Prosecutor Kym Worthy’s former top drug prosecutor, Karen
Plants, pleaded guilty to misconduct in office and was sentenced to six months
in jail in a suburban Inkster drug case. Plants admitted she allowed an
informant and two police officers to lie at a 2005 trial about a 103-pound
cocaine seizure. She said it was to protect the informant’s safety but she conceded
in 2006 that "allowing false statements is wrong."
There’s more.
The Wayne County judge on the case, Mary Waterstone, privately
agreed with Assistant Prosecutor Plants to conceal the identity of the paid
police informant in the cocaine case and to allow the police officers to
lie—commit perjury—a felony, when they testified in court. In other words, the
judge was in on deceiving the defense attorneys in the case. Waterstone was
charged with four felonies but the cases against her were tossed by the
Michigan Court of Appeals. She passed away in 2014 at the age of 74.
There’s more.
The scheme for how to pull this off, according to the
judge, came from Timothy Baughman, the head of the appeals unit of the Wayne
County Prosecutor’s office.
Assistant Wayne County Prosecutor Timothy Baughman. A county judge said he provided advice on how to evade the law against witness perjury. (Michigan Bar Association photo.) |
It is a puzzling thing but Baughman is frankly deified by
the legal community. He’s been called “the appellate guru” and “the Oracle of
Delphi.” In the aftermath of the Inkster case scandal the late Judge Waterstone told an
attorney general’s investigator: "...When Tim Baughman speaks, judges
listen, defense attorneys listen, police officers listen.”
In addition to “guru” and “oracle” perhaps the legal
community might consider describing him as “counselor on how to evade the laws
on perjury.”
Judge Waterstone told the investigator she considered
seeking the advice of Judge Timothy Kenny, the chief of the Wayne County
Circuit Court criminal division. But before she had a chance to speak with
Judge Kenny, Karen Plants was in her chambers telling her Assistant Wayne
County Prosecutor Timothy Baughman suggested a way to conceal the perjury; the
plan was to hold a “sealed” hearing in chambers about the perjured testimony.
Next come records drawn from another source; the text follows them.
* 2-Carboxy-2,5-dihydro-5-oxofuran-2-acetate <=> 3-Carboxy-cis,cis-muconate (R03307, EC 5.5.1.2). Catalysed by 3-carboxy-cis,cis-muconate cycloisomerase: pcaB (PFY06_12700).
* 3-Carboxy-cis,cis-muconate <=> 3,4-Dihydroxybenzoate. 3,4-Dihydroxybenzoate + Oxygen <=> 3-Carboxy-cis,cis-muconate (R01631, EC 1.13.11.3). Catalysed by protocatechuate 3,4-dioxygenase, alpha subunit: pcaG (PFY06_04930); protocatechuate 3,4-dioxygenase, beta subunit: pcaH (PFY06_04925).
* (R)-3-(4-Hydroxyphenyl)lactate <=> 3-(4-Hydroxyphenyl)pyruvate. (R)-3-(4-Hydroxyphenyl)lactate + NAD+ <=> 3-(4-Hydroxyphenyl)pyruvate + NADH + H+ (R03337, EC 1.1.1.237). Catalysed by hydroxycarboxylate dehydrogenase B: PFY06_16565.
* (R)-3-(4-Hydroxyphenyl)lactate <=> 3-(4-Hydroxyphenyl)pyruvate. (R)-3-(4-Hydroxyphenyl)lactate + NADP+ <=> 3-(4-Hydroxyphenyl)pyruvate + NADPH + H+ (R03339, EC 1.1.1.237). Catalysed by hydroxycarboxylate dehydrogenase B: PFY06_16565.
* 2-Carboxy-2,5-dihydro-5-oxofuran-2-acetate <=> 2-Oxo-2,3-dihydrofuran-5-acetate. 2-Carboxy-2,5-dihydro-5-oxofuran-2-acetate <=> 2-Oxo-2,3-dihydrofuran-5-acetate + CO2 (R03470, EC 4.1.1.44). Catalysed by 4-carboxymuconolactone decarboxylase: PFY06_19395, PFY06_19410; 3-oxoadipate enol-lactonase / 4-carboxymuconolactone decarboxylase: pcaC.
* 2',3'-Cyclic AMP <=> 3'-AMP. 2',3'-Cyclic AMP + H2O <=> 3'-AMP (R03537, EC 3.1.4.16). Catalysed by 2',3'-cyclic-nucleotide 2'-phosphodiesterase: PFY06_11790.
* 2',3'-Cyclic UMP <=> 3'-UMP. 2',3'-Cyclic UMP + H2O <=> 3'-UMP (R03538, EC 3.1.4.16). Catalysed by 2',3'-cyclic-nucleotide 2'-phosphodiesterase: PFY06_11790.
* Carbamate <=> Carbamoyl phosphate. ATP + Carbamate <=> ADP + Carbamoyl phosphate (R01395, EC 6.3.5.5). Catalysed by carbamoyl-phosphate synthase large subunit: carB; carbamoyl-phosphate synthase small subunit: carA.
* D-Allose 6-phosphate <=> D-Allulose 6-phosphate (R09030, EC 5.3.1.6). Catalysed by ribose 5-phosphate isomerase B: rpiB.
* L-Selenocysteine <=> L-Alanine + Hydrogen selenide. L-Selenocysteine + Reduced acceptor <=> Hydrogen selenide + L-Alanine + Acceptor (R03599, EC 4.4.1.16). Catalysed by cysteine desulfurase / selenocysteine lyase: PFY06_15445.
* Phylloquinone <=> Phylloquinol. Phylloquinone + NADH + H+ <=> Phylloquinol + NAD+ (R03816, EC 1.6.5.2). Catalysed by NAD(P)H dehydrogenase (quinone): wrbA.
* Glutaminyl-tRNA <=> L-Glutamyl-tRNA(Gln). Glutaminyl-tRNA + L-Glutamate + Orthophosphate + ADP <=> L-Glutamyl-tRNA(Gln) + L-Glutamine + ATP + H2O (R03905, EC 6.3.5.7). Catalysed by aspartyl-tRNA(Asn)/glutamyl-tRNA(Gln) amidotransferase subunit A: PFY06_01805, gatA (PFY06_10300), PFY06_12135, PFY06_19310; aspartyl-tRNA(Asn)/glutamyl-tRNA(Gln) amidotransferase subunit B: gatB (PFY06_10295); aspartyl-tRNA(Asn)/glutamyl-tRNA(Gln) amidotransferase subunit C: gatC (PFY06_10305).
## Lysine biosynthesis, succinyl-DAP pathway, aspartate => lysine (module M00016, complete in this genome)
(1) L-Aspartate <=> 4-Phospho-L-aspartate. ATP + L-Aspartate <=> ADP + 4-Phospho-L-aspartate (R00480, EC 2.7.2.4). Catalysed by aspartate kinase: OLMES_1458, OLMES_3579.
(2) 4-Phospho-L-aspartate <=> L-Aspartate 4-semialdehyde. L-Aspartate 4-semialdehyde + Orthophosphate + NADP+ <=> 4-Phospho-L-aspartate + NADPH + H+ (R02291, EC 1.2.1.11). Catalysed by aspartate-semialdehyde dehydrogenase: OLMES_3277.
(3) L-Aspartate 4-semialdehyde <=> (2S,4S)-4-Hydroxy-2,3,4,5-tetrahydrodipicolinate. L-Aspartate 4-semialdehyde + Pyruvate <=> (2S,4S)-4-Hydroxy-2,3,4,5-tetrahydrodipicolinate + H2O (R10147, EC 4.3.3.7). Catalysed by 4-hydroxy-tetrahydrodipicolinate synthase: OLMES_2571, OLMES_5424.
(4) (2S,4S)-4-Hydroxy-2,3,4,5-tetrahydrodipicolinate <=> 2,3,4,5-Tetrahydrodipicolinate. 2,3,4,5-Tetrahydrodipicolinate + NAD+ + H2O <=> (2S,4S)-4-Hydroxy-2,3,4,5-tetrahydrodipicolinate + NADH + H+ (R04198, EC 1.17.1.8). Catalysed by 4-hydroxy-tetrahydrodipicolinate reductase: OLMES_1486. Alternatively: 2,3,4,5-Tetrahydrodipicolinate + NADP+ + H2O <=> (2S,4S)-4-Hydroxy-2,3,4,5-tetrahydrodipicolinate + NADPH + H+ (R04199, EC 1.17.1.8). Catalysed by 4-hydroxy-tetrahydrodipicolinate reductase: OLMES_1486.
(5) 2,3,4,5-Tetrahydrodipicolinate <=> N-Succinyl-2-L-amino-6-oxoheptanedioate. Succinyl-CoA + 2,3,4,5-Tetrahydrodipicolinate + H2O <=> CoA + N-Succinyl-2-L-amino-6-oxoheptanedioate (R04365, EC 2.3.1.117). Catalysed by 2,3,4,5-tetrahydropyridine-2,6-dicarboxylate N-succinyltransferase: OLMES_1964.
(6) N-Succinyl-2-L-amino-6-oxoheptanedioate <=> N-Succinyl-LL-2,6-diaminoheptanedioate. N-Succinyl-LL-2,6-diaminoheptanedioate + 2-Oxoglutarate <=> N-Succinyl-2-L-amino-6-oxoheptanedioate + L-Glutamate (R04475, EC 2.6.1.17). Catalysed by acetylornithine/N-succinyldiaminopimelate aminotransferase: OLMES_1211; N-succinyldiaminopimelate aminotransferase: OLMES_1966.
(7) N-Succinyl-LL-2,6-diaminoheptanedioate <=> LL-2,6-Diaminoheptanedioate. N-Succinyl-LL-2,6-diaminoheptanedioate + H2O <=> Succinate + LL-2,6-Diaminoheptanedioate (R02734, EC 3.5.1.18). Catalysed by succinyl-diaminopimelate desuccinylase: OLMES_1963.
(8) LL-2,6-Diaminoheptanedioate <=> meso-2,6-Diaminoheptanedioate (R02735, EC 5.1.1.7). Catalysed by diaminopimelate epimerase: OLMES_0380.
(9) meso-2,6-Diaminoheptanedioate <=> L-Lysine. meso-2,6-Diaminoheptanedioate <=> L-Lysine + CO2 (R00451, EC 4.1.1.20). Catalysed by diaminopimelate decarboxylase: OLMES_0379, OLMES_2134.

## Cobalamin biosynthesis, cobyrinate a,c-diamide => cobalamin (module M00122, complete in this genome)
(1) Cob(II)yrinate a,c diamide <=> Adenosyl cobyrinate a,c diamide. 2 ATP + 2 Cob(II)yrinate a,c diamide + [Reduced NADPH---hemoprotein reductase] <=> 2 Triphosphate + 2 Adenosyl cobyrinate a,c diamide + [Oxidized NADPH---hemoprotein reductase] (R12184, EC 2.5.1.17). Catalysed by cob(I)alamin adenosyltransferase: OLMES_3595; cob(I)alamin adenosyltransferase: OLMES_2749.
(2) Adenosyl cobyrinate a,c diamide <=> Adenosyl cobyrinate hexaamide. Adenosyl cobyrinate a,c diamide + 4 L-Glutamine + 4 ATP + 4 H2O <=> Adenosyl cobyrinate hexaamide + 4 L-Glutamate + 4 Orthophosphate + 4 ADP (R05225, EC 6.3.5.10). Catalysed by adenosylcobyric acid synthase: OLMES_2766.
(3) Adenosyl cobyrinate hexaamide <=> Adenosyl cobinamide. ATP + Adenosyl cobyrinate hexaamide + (R)-1-Aminopropan-2-ol <=> ADP + Orthophosphate + Adenosyl cobinamide (R07302, EC 6.3.1.10). Catalysed by cobalamin biosynthesis protein CobC: OLMES_2744; adenosylcobinamide-phosphate synthase: OLMES_2745.
(4) Adenosyl cobinamide <=> Adenosyl cobinamide phosphate. Adenosyl cobinamide + ATP <=> Adenosyl cobinamide phosphate + ADP (R05221, EC 2.7.1.156). Catalysed by adenosylcobinamide kinase / adenosylcobinamide-phosphate guanylyltransferase: OLMES_2587. Alternatively: Adenosyl cobinamide + GTP <=> Adenosyl cobinamide phosphate + GDP (R06558, EC 2.7.1.156). Catalysed by adenosylcobinamide kinase / adenosylcobinamide-phosphate guanylyltransferase: OLMES_2587.
  Alternative to steps 3-4: Adenosyl cobyrinate hexaamide <=> Adenosyl cobinamide phosphate. Adenosyl cobyrinate hexaamide + D-1-Aminopropan-2-ol O-phosphate + ATP <=> Adenosyl cobinamide phosphate + ADP + Orthophosphate (R06529, EC 6.3.1.10). Catalysed by cobalamin biosynthesis protein CobC: OLMES_2744; adenosylcobinamide-phosphate synthase: OLMES_2745.
(5) Adenosyl cobinamide phosphate <=> Adenosine-GDP-cobinamide. Adenosyl cobinamide phosphate + GTP <=> Adenosine-GDP-cobinamide + Diphosphate (R05222, EC 2.7.7.62). Catalysed by adenosylcobinamide kinase / adenosylcobinamide-phosphate guanylyltransferase: OLMES_2587.
(6) New starting compound: Dimethylbenzimidazole <=> N1-(5-Phospho-alpha-D-ribosyl)-5,6-dimethylbenzimidazole. Nicotinate D-ribonucleotide + Dimethylbenzimidazole <=> Nicotinate + N1-(5-Phospho-alpha-D-ribosyl)-5,6-dimethylbenzimidazole + H+ (R04148, EC 2.4.2.21). Catalysed by nicotinate-nucleotide--dimethylbenzimidazole phosphoribosyltransferase: OLMES_2742.
(7) N1-(5-Phospho-alpha-D-ribosyl)-5,6-dimethylbenzimidazole <=> alpha-Ribazole. N1-(5-Phospho-alpha-D-ribosyl)-5,6-dimethylbenzimidazole + H2O <=> alpha-Ribazole + Orthophosphate (R04594, EC 3.1.3.73). Catalysed by alpha-ribazole phosphatase: OLMES_2741.
(8) Adenosine-GDP-cobinamide + alpha-Ribazole <=> Cobamide coenzyme. Cobamide coenzyme + GMP <=> Adenosine-GDP-cobinamide + alpha-Ribazole (R05223, EC 2.7.8.26). Catalysed by adenosylcobinamide-GDP ribazoletransferase: OLMES_2740.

Presumably, defense attorneys wouldn’t be invited to participate—a blatant violation
of criminal legal procedure. The Baughman plan, as it was described, was to
hide the fact of the perjured testimony in a sealed conversation between the
judge and Assistant Prosecuting Attorney Plants that would only be revealed if
the defendants were convicted and defense attorneys somehow decided to bring up
the issue on appeal. In other words, the judge says she relied on the advice of
the “appellate guru” the “oracle” on how to break the law about perjury and get
away with it.
Baughman, for his part, told various reporters he couldn’t
comment when all of this became
known in 2009. You bet he couldn’t comment.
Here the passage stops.